Au niveau des data, ce devrait être identique : il y aurait un quota non fléché et plus on dépasse, plus les données sont chères. Depuis des décennies, on fait ça avec la notion d’impôt progressif. Au fond, il s’agirait d’un tarif progressif de l’octet. 

Si vous étiez un décideur politique, quelles décisions mettriez-vous en place maintenant ? 

Tout d’abord le tarif progressif de la data, que je viens d’évoquer. Ensuite un mécanisme de consigne numérique : à l’achat d’un matériel, une taxe serait prélevée, que l’on récupérerait lorsqu’on ramènerait le matériel. Je tenterai ensuite d’impulser un Airbus du numérique au niveau européen, un moteur de recherche par exemple. Ensuite je rendrai France Connect obligatoire pour toutes les procédures d’identification, afin d’éviter le bouton Facebook connect par exemple. 

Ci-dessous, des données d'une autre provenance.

Organism: Homo sapiens
Source: Harmonizome dataset GeneRIF Biological Term Annotations
Set type: biological term
Association: gene-biological term associations from literature-supported statements describing functions of genes
Measurement: association by literature curation

Genes (5):
NEK2 NEWENTRY PDS5B REC8 SGO1

Set: sgol1
shugoshin-like 1 (S. pombe). The protein encoded by this gene is a member of the shugoshin family of proteins. This protein is thought to protect centromeric cohesin from cleavage during mitotic prophase by preventing phosphorylation of a cohesin subunit. Reduced expression of this gene leads to the premature loss of centromeric cohesion, mis-segregation of sister chromatids, and mitotic arrest. Evidence suggests that this protein also protects a small subset of cohesin found along the length of the chromosome arms during mitotic prophase. An isoform lacking exon 6 has been shown to play a role in the cohesion of centrioles (PMID: 16582621 and PMID:18331714). Mutations in this gene have been associated with Chronic Atrial and Intestinal Dysrhythmia (CAID) syndrome, characterized by the co-occurrence of Sick Sinus Syndrome (SSS) and Chronic Intestinal Pseudo-obstruction (CIPO) within the first four decades of life (PMID:25282101). Fibroblast cells from CAID patients exhibited both increased cell proliferation and higher rates of senescence. Pseudogenes of this gene have been found on chromosomes 1 and 7. Alternative splicing results in multiple transcript variants. [provided by RefSeq, Mar 2015] (NCBI Entrez Gene Database, 151648)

Je vais bientôt publier un nouveau livre dans lequel je présente 25 solutions que je préconise au niveau national et européen. 

Pour finir, pouvez-vous citer des initiatives qui vous inspirent ? 

Je pense à l’écosystème des Ateliers du bocage, c’est une SCIC, membre du mouvement Emmaüs, qui a monté des projets différents, comme Jedonnemontéléphone.fr, qui a mis en place des formations de personnes éloignées de l’emploi et des dispositifs de reconditionnement pour revendre les matériels sur Backmarket ; ces initiatives sont intéressantes dans la mesure où elles prennent en compte toute la chaîne de valeur.